The export figures for notebooks and other goods under this category could not be ascertained till press time.
Another category under investigation is oil country tubular goods (OCTG), which includes casing pipes, tubing, drill pipes, and seamless steel pipes used in petroleum extraction and drilling operations.
The US, with its active shale exploration and offshore drilling, has been a key buyer.
Read more: Mint Quick Edit | Indian trade is holding up but is that enough?
According to a report by the think-tank Global Trade Research Initiative (GTRI), India exported $4.56 billion worth of iron, steel, and aluminium products to the US in FY25, most of which comprised iron and steel articles and castings. High-grade OCTG, which includes casing and tubing essential to the energy sector, forms a significant part of these exports.
High chrome cast iron grinding media—typically used in cement plants, thermal power stations and mining—are another export item under scrutiny. These wear-resistant steel balls and grinding elements are important for crushing and milling in heavy industries. While export values in this niche segment are comparatively low, the category has seen steady growth amid rising global demand.
According to the WTO filing, the US is also investigating whether India's export promotion schemes provide an unfair advantages to domestic producers of 2,4-D, a herbicide that is primarily used to control broadleaf weeds in wheat and rice.
Trade experts say, if proven to involve trade-distorting subsidies, the cases could lead to the imposition of countervailing duties by the US Department of Commerce, making Indian products costlier and potentially less attractive to American importers.
Domestic industry concerns
Indian exporters fear this could erode their competitiveness in key markets and push companies to alter strategies or explore alternative destinations.
'WTO matters will be handled as per the rules. We are closely monitoring the situation," said a senior official, asking not to be named.
Queries sent to the commerce ministry seeking a response remained unanswered at press time.
'India exports a lot of notebooks and other such goods under the lined paper products category to the US. The issue is that the US has inked an agreement with Indonesia and has levied a 19% tariff on their products. There is also a higher duty on Chinese goods, and these two geographies are India's key competitors," said Abhash Kumar, a trade economist.
'As of now, India faces a 10% baseline tariff, and since we are waiting for the trade deal to be signed, if we end up facing a higher tariff than Indonesia, we will be at a disadvantage. The other concern is trade diversion due to the higher tariffs on China, which India needs to keep an eye on," he said.
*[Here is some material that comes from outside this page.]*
Paper: PMC8268925
Source: Rummagene, which extracts columns of genes from supplementary tables. Genes are given as human symbols even where the study used another organism, and not in the table's order.

Column: jitc-2021-002531supp004.xlsx-ST_2-Unnamed_5
Genes (58): ALK, AQP12A, AR, ATM, ATR, BCL2L2, BRAF, BRCA2, BRD3, CDK13, CDKN2A, CSMD3, DAXX, DOCK2, EGFR, EPHA3, EPHA5, ETV1, EXT1, FGFR1, FLT3, GATA2, GNAS, IDH2, IL6ST, IRS2, ITGA8, JAK2, JAK3, KMT2A, KMT2C, KRAS, MAP2K4, MBTPS2, MED12, MITF, MTOR, NF1, NOTCH2, NOTCH4, NTRK3, OR2T4, OR5L2, OTOA, PIK3CA, PIK3R2, PMS1, PTEN, RET, ROCK1, ROS1, SDK2, SH3PXD2A, SMARCA4, TNFSF11, TP53, TUBD1, TUBGCP5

Read more: Export thrust: India should move goods like a horse to trade like a tiger
According to commerce ministry data, Indian goods exports to the US in the last financial year (FY25) increased by 11.6%, from $77.52 billion in FY24 to $86.51 billion in FY25. Imports from the US also rose, but by a smaller margin of 7.42%, increasing from $42.20 billion to $45.33 billion during the fiscal year that ended on 31 March.
In Q1 of FY26, India's exports to the US stood at $25.52 billion compared to $20.89 billion in the corresponding period of the last fiscal (FY25 Q1), while imports grew from $11.52 billion in FY25 Q1 to $12.86 billion in FY26 Q1.